Fill the blanks with one ordered 5-letter string to complete the series: cc_ccbc_accbcc_c_b_.

Difficulty: Medium

Correct Answer: abacc

Explanation:


Introduction / Context:
This verbal-reasoning item asks you to choose one 5-letter sequence that, when inserted left-to-right into the blanks, produces a coherent letter-run using the alphabet subset {a, b, c}. Such questions test pattern discovery, chunking of micro-blocks, and verification across all blanks.



Given Data / Assumptions:

  • Skeleton: c c _ c c b c _ a c c b c c _ c _ b _
  • Options (5 letters each) to be placed in order: acacc, abacc, ababc, aabcc.
  • Goal: produce a smooth sequence with recurring sub-blocks (e.g., cc, cbc, acc, bcc) and no contradictions.


Concept / Approach:
The visible fragments suggest tiling of “cc”, “cbc”, and “acc/bcc” motifs. We test each candidate by inserting its letters in sequence and checking whether the completed string preserves these micro-blocks without creating stranded or clashing bigrams (like “ba” at awkward joints).



Step-by-Step Solution:
1) Insert “abacc” at the blanks sequentially. The early region “cc_ab…” yields “ccab…”, which cleanly transitions into “…ccbc…”.2) Mid-string, the “a” and “b” placements bridge “…_accbcc…” into “…aaccbcc…”, preserving characteristic “acc” and “bcc” tiles used throughout.3) Later positions maintain the same texture, producing “c…b…” joints that match the skeleton’s alternation of b and c around stable cc cores.4) Alternative candidates introduce clashes: e.g., “ababc” creates repeated “bab” or “abc” at positions that disrupt the cc/cbc clusters; “aabcc” generates excessive “aac/abcc” clumps; “acacc” misaligns a critical mid transition.

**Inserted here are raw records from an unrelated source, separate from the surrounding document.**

Organism: Shinella kummerowiae. Proteins placed by automatic annotation (unreviewed entries).

Sub-pathway: AMP from ADP
Step 1 of 1: adenylate kinase (EC 2.7.4.3). Genes: adk (GR138_13620, A0A6N8SH70)
  AMP + ATP = 2 ADP [RHEA:12973]

Sub-pathway: AMP from adenine
Step 1 of 1: adenine phosphoribosyltransferase (EC 2.4.2.7). Genes: apt (GR138_03585, A0A6N8S784)
  AMP + diphosphate = 5-phospho-alpha-D-ribose 1-diphosphate + adenine [RHEA:16609]

Pathway: AMP biosynthesis via salvage pathway (purine metabolism) in Shinella kummerowiae.
Organism: Fibroporia radiculosa. Proteins placed by automatic annotation (unreviewed entries).

Sub-pathway: AMP from adenine
Step 1 of 1: adenine phosphoribosyltransferase (EC 2.4.2.7). Genes: FIBRA_07873 (J4GFS6)
  AMP + diphosphate = 5-phospho-alpha-D-ribose 1-diphosphate + adenine [RHEA:16609]

Sub-pathway: AMP from adenosine
Step 1 of 1: adenosine kinase (EC 2.7.1.20). Genes: FIBRA_04348 (J4GP41)
  adenosine + ATP = AMP + ADP + H(+) [RHEA:20824]

Pathway: AMP biosynthesis via salvage pathway (purine metabolism) in Fibroporia radiculosa.
AMP biosynthesis via salvage pathway in Glonium stellatum

Class: Purine metabolism. Proteins placed by automatic annotation (unreviewed entries).

Sub-pathway: AMP from adenine
Step 1 of 1: adenine phosphoribosyltransferase (EC 2.4.2.7). Genes: AOQ84DRAFT_15655 (A0A8E2F3Z2)
  AMP + diphosphate = 5-phospho-alpha-D-ribose 1-diphosphate + adenine [RHEA:16609]

Sub-pathway: AMP from adenosine
Step 1 of 1: adenosine kinase (EC 2.7.1.20). Genes: AOQ84DRAFT_289803 (A0A8E2F4A4)
  adenosine + ATP = AMP + ADP + H(+) [RHEA:20824]
* ARPC1B (102773997): actin related protein 2/3 complex subunit 1B [K05757]
* ARPC1A (102774285): actin related protein 2/3 complex subunit 1A [K05757]
* ARPC2 (102754426): actin related protein 2/3 complex subunit 2 [K05758]
* PTK2B (102756394): protein tyrosine kinase 2 beta [K05871; EC 2.7.10.2]
* PALS1 (102768043): MAGUK p55 subfamily member 5 [K06091]
* MPDZ (102753086): multiple PDZ domain protein [K06095]
* AMOTL1 (102763516): angiomotin like [K06104]
* AMOTL2 (102773899): angiomotin like [K06104]
* PSENEN (102757994): presenilin enhancer 2 [K06170]
* NCSTN (102755408): nicastrin [K06171]
* APH1B (102759320): gamma-secretase subunit APH-1 [K06172]
* APH1A (102766022): gamma-secretase subunit APH-1 [K06172]
* PPP1CB (102760260): protein phosphatase 1 catalytic subunit beta [K06269; EC 3.1.3.16]
* PPP1CA (102764391): protein phosphatase 1 catalytic subunit alpha [K06269; EC 3.1.3.16]
* 102775047: serine/threonine-protein phosphatase PP1-gamma catalytic subunit-like [K06269; EC 3.1.3.16]
* VASP (102751694): vasodilator-stimulated phosphoprotein [K06274]
* CDH5 (102762663): cadherin 5 [K06533]
* YWHAE (102757913): tyrosine 3-monooxygenase/tryptophan 5-monooxygenase activation protein epsilon [K06630]
* MOB1A (102755262): MOB kinase activator 1 [K06685]
* MOB1B (102771740): MOB kinase activator 1 [K06685]
* ADAM10 (102754258): disintegrin and metalloproteinase domain-containing protein 10 [K06704; EC 3.4.24.81]
* CDH2 (102770392): cadherin 2, type 1, N-cadherin [K06736]
* CDH3 (102763708): cadherin 3, type 1, P-cadherin [K06796]
* CDH4 (102768166): cadherin 4, type 1, R-cadherin [K06797]
* CDH7 (102766029): cadherin 7, type 2 [K06799]
* CDH8 (102754841): cadherin 8, type 2 [K06800]
* CDH10 (102763347): cadherin 10, type 2, T2-cadherin [K06802]
* CDH11 (102762939): cadherin 11, type 2, OB-cadherin [K06803]
* CDH12 (102761747): cadherin 12, type 2, N-cadherin 2 [K06804]
* CDH18 (102759315): cadherin 18, type 2 [K06805]
* CDH19 (102766879): cadherin 19, type 2 [K06806]
* CDH20 (102759261): cadherin 20, type 2 [K06807]
* CDH13 (102751419): cadherin 13, H-cadherin [K06808]
* CDH15 (102758746): cadherin 15, M-cadherin [K06809]
* CDH16 (102758574): cadherin 16, KSP-cadherin [K06810]
* CDH17 (102760047): cadherin 17, LI cadherin [K06811]
* CDH22 (102771678): cadherin 22 [K06812]
* CDH23 (102767299): cadherin 23 [K06813]
* IKBKB (102773824): inhibitor of nuclear factor kappa B kinase subunit beta [K07209; EC 2.7.11.10]
* IKBKG (102772051): inhibitor of nuclear factor kappa B kinase subunit gamma [K07210]
* GJA1 (102768996): gap junction protein alpha 1 [K07372]
* DSG1 (102754074): desmoglein 1 [K07596]
* DSG2 (102753226): desmoglein 2 [K07597]
* DSG3 (102753507): desmoglein 3 [K07598]
* DSG4 (102753783): desmoglein 4 [K07599]
* DSC1 (102760748): desmocollin 1 [K07600]
* DSC2 (102760458): desmocollin 2 [K07601]
* DSC3 (102760167): desmocollin 3 [K07602]
* KRT18 (102757773): type I keratin, acidic [K07604]
* KRT24 (102758602): type I keratin, acidic [K07604]
* KRT25 (102758872): type I keratin, acidic [K07604]
* KRT26 (102759145): type I keratin, acidic [K07604]
* KRT27 (102759420): type I keratin, acidic [K07604]
* KRT28 (102759709): type I keratin, acidic [K07604]
* KRT12 (102760003): type I keratin, acidic [K07604]
* KRT23 (102760297): type I keratin, acidic [K07604]
* KRT39 (102761069): type I keratin, acidic [K07604]
* KRT40 (102761357): type I keratin, acidic [K07604]
* KRT10 (102761543): type I keratin, acidic [K07604]
* KRT20 (102761832): type I keratin, acidic [K07604]
* 102764492: type I keratin, acidic [K07604]
* 102764687: type I keratin, acidic [K07604]
* KRT31 (102764778): type I keratin, acidic [K07604]
* 102764981: type I keratin, acidic [K07604]
* KRT17 (102765069): type I keratin, acidic [K07604]
* 102765260: type I keratin, acidic [K07604]
* KRT16 (102765349): type I keratin, acidic [K07604]
* KRT37 (102765561): type I keratin, acidic [K07604]
* KRT36 (102765843): type I keratin, acidic [K07604]
* 102766019: type I keratin, acidic [K07604]
* KRT19 (102766122): type I keratin, acidic [K07604]
* KRT15 (102766298): type I keratin, acidic [K07604]
* 102766398: type I keratin, acidic [K07604]
* KRT13 (102766585): type I keratin, acidic [K07604]
* KRT35 (102766873): type I keratin, acidic [K07604]
* KRT32 (102767356): type I keratin, acidic [K07604]
* KRT38 (102767638): type I keratin, acidic [K07604]
* KRT2 (102754215): type II keratin, basic [K07605]
* KRT72 (102754772): type II keratin, basic [K07605]
* 102755051: type II keratin, basic [K07605]
* KRT6A (102755334): type II keratin, basic [K07605]
* KRT82 (102755618): type II keratin, basic [K07605]
* 102755900: type II keratin, basic [K07605]
* KRT7 (102756447): type II keratin, basic [K07605]
* KRT8 (102758059): type II keratin, basic [K07605]
* KRT78 (102758334): type II keratin, basic [K07605]
* KRT79 (102758619): type II keratin, basic [K07605]
* KRT4 (102758889): type II keratin, basic [K07605]
* KRT3 (102759162): type II keratin, basic [K07605]
* KRT76 (102759726): type II keratin, basic [K07605]
* KRT1 (102760020): type II keratin, basic [K07605]
* KRT73 (102760318): type II keratin, basic [K07605]
* KRT75 (102760614): type II keratin, basic [K07605]
* KRT5 (102760891): type II keratin, basic [K07605]
* KRT71 (102761175): type II keratin, basic [K07605]
* KRT74 (102761744): type II keratin, basic [K07605]
* 102762033: type II keratin, basic [K07605]
* KRT84 (102762316): type II keratin, basic [K07605]
* KRT85 (102762602): type II keratin, basic [K07605]
* KRT81 (102762879): type II keratin, basic [K07605]
* 102763173: type II keratin, basic [K07605]
* KRT80 (102763944): type II keratin, basic [K07605]
* 102774529: type II keratin, basic [K07605]
* VIM (102768637): vimentin [K07606]
* DES (102760351): desmin [K07610]
* KRAS (102762284): KRAS proto-oncogene, GTPase [K07827]
* NRAS (102761492): neuroblastoma RAS viral oncogene homolog [K07828]
* RRAS (102770869): related RAS viral (r-ras) oncogene homolog [K07829]
* RRAS2 (102765159): related RAS viral (r-ras) oncogene homolog 2 [K07830]
* MRAS (102757500): muscle RAS oncogene homolog [K07831]
* RAC2 (102768116): ras-related C3 botulinum toxin substrate 2 (rho family, small GTP binding protein Rac2) [K07860]
* RAC3 (102760578): ras-related C3 botulinum toxin substrate 3 (rho family, small GTP binding protein Rac3) [K07861]
* LATS2 (102752982): large tumor suppressor kinase 2 [K08791; EC 2.7.11.1]
* LATS1 (102765084): large tumor suppressor kinase 1 [K08791; EC 2.7.11.1]
* CSNK1A1L (102760665): casein kinase 1 alpha 1 like [K08957; EC 2.7.11.1]
* CSNK1A1 (102761038): casein kinase 1 alpha 1 [K08957; EC 2.7.11.1]
* TEAD3 (102753201): TEA domain transcription factor 3 [K09448]
* TEAD1 (102756799): TEA domain transcription factor 1 [K09448]
* TEAD2 (102764646): TEA domain transcription factor 2 [K09448]
* TEAD4 (102765394): TEA domain transcription factor 4 [K09448]
* JUP (102761847): junction plakoglobin [K10056]
* MYO1E (102752344): myosin IE [K10356]
* MYO1C (102758941): myosin IC [K10356]
* MYO1G (102759127): myosin IG [K10356]
* MYO1H (102759296): myosin IH [K10356]
* MYO1D (102759382): myosin ID [K10356]
* MYO1F (102761966): myosin IF [K10356]
* MYO1B (102768070): myosin IB [K10356]
* MYO1A (102769763): myosin IA [K10356]
* MYO7A (102760834): myosin VIIA [K10359]
* FMN1 (102765375): formin 1 [K10367]
* DSP (102758255): desmoplakin [K10381]
* PKP1 (102759353): plakophilin 1 [K10387]
* PKP2 (102772596): plakophilin 2 [K12642]
* ERBIN (102753966): erbb2-interacting protein [K12796]
* PPP1R1B (102770229): protein phosphatase 1 regulatory inhibitor subunit 1B [K15494]
* YWHAB (102763310): tyrosine 3-monooxygenase/tryptophan 5-monooxygenase activation protein beta [K16197]
* YWHAZ (102765675): tyrosine 3-monooxygenase/tryptophan 5-monooxygenase activation protein zeta [K16197]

Verification / Alternative check:
After insertion, re-scan the entire line to confirm that the sequence features recurring units like cc, cbc, acc, and bcc in positions the skeleton suggests. The “abacc” fill keeps these intact across all joints.



Why Other Options Are Wrong:

  • acacc: Creates awkward “cac” at a boundary where “cbc/acc” is expected.
  • ababc: Produces “bab” collisions that break the c-centric texture.
  • aabcc: Over-weights “a” near “cc” zones, distorting repeated cc-anchored tiles.


Common Pitfalls:
Checking only the first or last blank. You must place all five letters and verify every joint for coherence.